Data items
== Segment start ==
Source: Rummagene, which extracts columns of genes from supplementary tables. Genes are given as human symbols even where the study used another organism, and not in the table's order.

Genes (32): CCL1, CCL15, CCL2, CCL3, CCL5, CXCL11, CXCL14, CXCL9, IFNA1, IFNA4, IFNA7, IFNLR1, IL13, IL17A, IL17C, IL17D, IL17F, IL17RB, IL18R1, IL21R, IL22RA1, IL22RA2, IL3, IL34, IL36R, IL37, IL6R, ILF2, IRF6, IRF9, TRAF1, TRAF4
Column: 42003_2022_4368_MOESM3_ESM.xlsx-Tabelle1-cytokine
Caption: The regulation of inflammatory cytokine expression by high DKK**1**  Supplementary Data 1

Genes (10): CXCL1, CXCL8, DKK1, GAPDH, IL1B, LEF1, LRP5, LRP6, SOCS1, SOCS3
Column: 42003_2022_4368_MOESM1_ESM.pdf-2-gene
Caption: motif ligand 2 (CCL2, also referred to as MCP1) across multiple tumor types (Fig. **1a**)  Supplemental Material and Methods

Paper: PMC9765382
== Segment end ==
An exact repeat of all the entries above is required.

Source: Rummagene, which extracts columns of genes from supplementary tables. Genes are given as human symbols even where the study used another organism, and not in the table's order.

Genes (32): CCL1, CCL15, CCL2, CCL3, CCL5, CXCL11, CXCL14, CXCL9, IFNA1, IFNA4, IFNA7, IFNLR1, IL13, IL17A, IL17C, IL17D, IL17F, IL17RB, IL18R1, IL21R, IL22RA1, IL22RA2, IL3, IL34, IL36R, IL37, IL6R, ILF2, IRF6, IRF9, TRAF1, TRAF4
Column: 42003_2022_4368_MOESM3_ESM.xlsx-Tabelle1-cytokine
Caption: The regulation of inflammatory cytokine expression by high DKK**1**  Supplementary Data 1

Genes (10): CXCL1, CXCL8, DKK1, GAPDH, IL1B, LEF1, LRP5, LRP6, SOCS1, SOCS3
Column: 42003_2022_4368_MOESM1_ESM.pdf-2-gene
Caption: motif ligand 2 (CCL2, also referred to as MCP1) across multiple tumor types (Fig. **1a**)  Supplemental Material and Methods

Paper: PMC9765382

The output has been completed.